The Department for Promotion of Industry and Internal Trade, Ministry of Commerce and Industry, Government of India has vide Press Note 3 (2020 Series) dated 17th April, 2020, amended the Foreign Direct Investment (FDI) policy to thwart any opportunistic takeovers and acquisitions of companies in India, in view of COVID pandemic related economic vulnerability of Indian companies and resultant fall in their valuation.

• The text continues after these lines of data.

Source: Rummagene, which extracts columns of genes from supplementary tables. Genes are given as human symbols even where the study used another organism, and not in the table's order.

Genes (7): CCND1 CDH1 ERBB2 ESR1 NCOA3 PIK3CA TP53
Column: 41388_2020_1606_MOESM3_ESM.xlsx-TableS1b-cBioPortal_reported_and_detected_mutations_Related_to_Figure_1
Caption: from the METABRIC cohort (P = 0.0259; N = 1825) (Fig. S1C, Supplementary Table **S1a**)  Supplementary Tables

Genes (6): CCND1 ERBB2 ESR1 NCOA3 PIK3CA TP53
Column: 41388_2020_1606_MOESM3_ESM.xlsx-TableS2-cBioPortal_mutual_exclusivity_statistical_table_Related_to_Figure_1D
Caption: from the METABRIC cohort (P = 0.0259; N = 1825) (Fig. S1C, Supplementary Table **S1a**)  Supplementary Tables

Genes (6): CCND1 CDH1 ERBB2 ESR1 PIK3CA TP53
Column: 41388_2020_1606_MOESM3_ESM.xlsx-TableS2-Unnamed_1
Caption: from the METABRIC cohort (P = 0.0259; N = 1825) (Fig. S1C, Supplementary Table **S1a**)  Supplementary Tables

Genes (61): ADCY5 AFF3 AKAP5 AKR1B10 BAMBI BCL2 BNIPL BRINP2 C2CD4A CERK CHRM1 DSCAM DUSP6 E2F7 EIF3CL ENG FABP5 FAM216A FOSB GALNT4 GFRA1 GID4 GINM1 HERC6 HMOX1 IFI35 IGFBP3 IGFBP5 INPP5J KCNE4 KCNJ12 KCNK5 KLHDC7B KMO LYPLA1 MDC1 MERTK MUC2 MUC5B NRCAM PCDH19 POLR1F PPP1R3B RASGRP1 RGS16 RGS8 RHCG SCML1 SCML2 SCNN1G SELENOP SERPINE1 SGSM1 SHH SLC6A14 SMPD3 SPRY1 SYNPO2 TCAF1 TMEM263 VSIG10L
Column: 41388_2020_1606_MOESM3_ESM.xlsx-Tables_S4-RNA-seq_LetR_only_AIB1_differentially_expressed_genes_not_present_in_MCF7_cells_Related_to_Figure_1
Caption: from the METABRIC cohort (P = 0.0259; N = 1825) (Fig. S1C, Supplementary Table **S1a**)  Supplementary Tables

Genes (103): ADCY5 AFF3 AKAP5 AKR1B10 ASCL1 B4GALT6 BAMBI BCL2 BNIPL BRINP2 C2CD4A CBFB CERK CGNL1 CHRM1 CMPK2 CREB3L1 CXCL12 DDX60 DIMT1 DSCAM DUSP6 E2F7 EIF3CL ENG ERG28 ESF1 FABP5 FAM216A FERMT2 FOSB GALNT4 GFRA1 GID4 GINM1 GREB1 HERC6 HMOX1 IFI27 IFI35 IFIT2 IFIT3 IFITM1 IGFBP3 IGFBP4 IGFBP5 INPP5J KCNE4 KCNJ12 KCNK5 KLHDC7B KMO LDLRAD3 LYAR LYPLA1 MAB21L4 MDC1 MERTK MUC2 MUC5B MX2 MYC MYO18A NCOA3 NOS3 NRCAM OAS1 OAS2 PARP10 PARP14 PCDH19 POLR1F PPP1R3B PRODH PSME3 RASGRP1 REC8 RERG RGS16 RGS8 RHCG RIPOR3 RPN2 RRS1 RSAD2 SCML1 SCML2 SCNN1G SELENOP SERPINE1 SGSM1 SHH SLC6A14 SMPD3 SPRY1 SYNPO2 TCAF1 THBS1 TMEM263 UBE2L6 VSIG10L WIPF1 XAF1
Column: 41388_2020_1606_MOESM3_ESM.xlsx-TableS5-Unnamed_7
Caption: from the METABRIC cohort (P = 0.0259; N = 1825) (Fig. S1C, Supplementary Table **S1a**)  Supplementary Tables

Genes (199): ABCC3 ACP3 ADCY3 ADPRH AGR3 AJM1 ALDH3B2 APOL1 APOL3 APOL6 AREG ARMCX4 ASAP1 ASCL1 ASPNAT ATP6V0A4 B4GALT6 BATF2 BCAS1 BLNK BMF C1orf115 C4B_2 C9orf152 CA2 CBFB CDCA7 CGNL1 CHORDC1 CLEC7A CMPK2 CMSS1 COL4A2 COL9A2 CPEB3 CREB3L1 CRISP3 CSPG5 CXCL12 CXCL14 CYP26B1 DDIT4 DDX60 DDX60L DIMT1 DIO2 DUSP1 DUSP10 EGR3 ELOVL2 ERG28 ESF1 F2RL1 FAIM2 FERMT2 FGFR4 FJX1 FOXA3 GDAP1 GLA GNG4 GPC6 GPRIN1 GREB1 GRIK3 H2AC11 H2AC13 H2AC6 H3C10 H3C4 H3C8 HELZ2 HEY2 HHIPL2 HLA-DRB1 HPX HS3ST3A1 HSD17B14 IFI27 IFI6 IFIH1 IFIT1 IFIT2 IFIT3 IFITM1 IGFBP4 IL17REL IQCN IRF9 ISG15 ITIH6 KCNK2 KLHL23 KRT15 LDLRAD3 LGALS9 LOXL1 LYAR LYPD3 MAB21L4 MEF2D MFAP3L MGP MKX MTHFD1L MUC20 MX1 MX2 MYC MYO16 MYO18A MZB1 NCALD NCOA3 NLRC5 NOS1AP NOS3 NR5A2 OAS1 OAS2 OAS3 OASL PALM3 PARP10 PARP14 PARP9 PCP4 PGR PHLDA1 PLA2R1 PLAT PLCXD3 PLOD2 PMAIP1 PNPLA7 PRODH PRSS22 PRSS23 PSCA PSME3 PTPRN2 RAMP3 RAP1GAP RAPGEF3 RAPGEFL1 RASA4B RBM24 REC8 RERG RHBG RHOBTB1 RIGI RIPOR3 RNF224 RNF39 RORC RPN2 RRS1 RSAD2 SACK1E SAMD9 SDCBP2 SDK2 SERHL2 SFXN2 SGK3 SHFL SIGLEC15 SLC23A1 SLC25A45 SLC29A1 SLC34A3 SLC5A8 SLC7A8 SP110 SPACA4 SRARP ST6GALNAC4 SULF1 SYTL5 TENM4 TEX14 TGFB3 TGFBI THBS1 TINAGL1 TMEM26 TMPRSS3 TMT1A TP53INP2 TRIM2 TSPAN1 UBE2L6 USP18 WIPF1 WNT11 XAF1 ZNF703 ZNF750
Column: 41388_2020_1606_MOESM3_ESM.xlsx-TableS6-Unnamed_7
Caption: from the METABRIC cohort (P = 0.0259; N = 1825) (Fig. S1C, Supplementary Table **S1a**)  Supplementary Tables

Accordingly, entities or citizens from countries with which India shares land border will now require, prior approval of the Government, in respect of any foreign direct investment, in sectors where automatic approval is otherwise permitted, subject to specified sectoral caps. Hence, FDI from Afghanistan, Bangladesh, Bhutan, China, Myanmar, Nepal and Pakistan will require prior approval of Government in all sectors where FDI is permissible. Entities and citizens of Pakistan continue to be prohibited from investing in defence, space and atomic energy and other sectors or activities in which FDI is prohibited, as before. The requirement of government approval applies even for indirect acquisitions or investments through beneficial holdings, if the significant beneficial owner (in terms of Section 90 of the Companies Act, 2013) is a citizen of any of the above specified countries. However, it is not clear as to how FDI from special administrative regions of China namely, Hongkong and Macau will be treated.
Amendment to Foreign Exchange Management (Non-Debt Instruments) Regulations, 2019 is expected to be notified in respect of the aforesaid policy change shortly, whereupon the amendment will become effective In light of the said policy change, any transfer of equity instruments to any citizen or entity of the above specified countries will also require prior approval of the Government.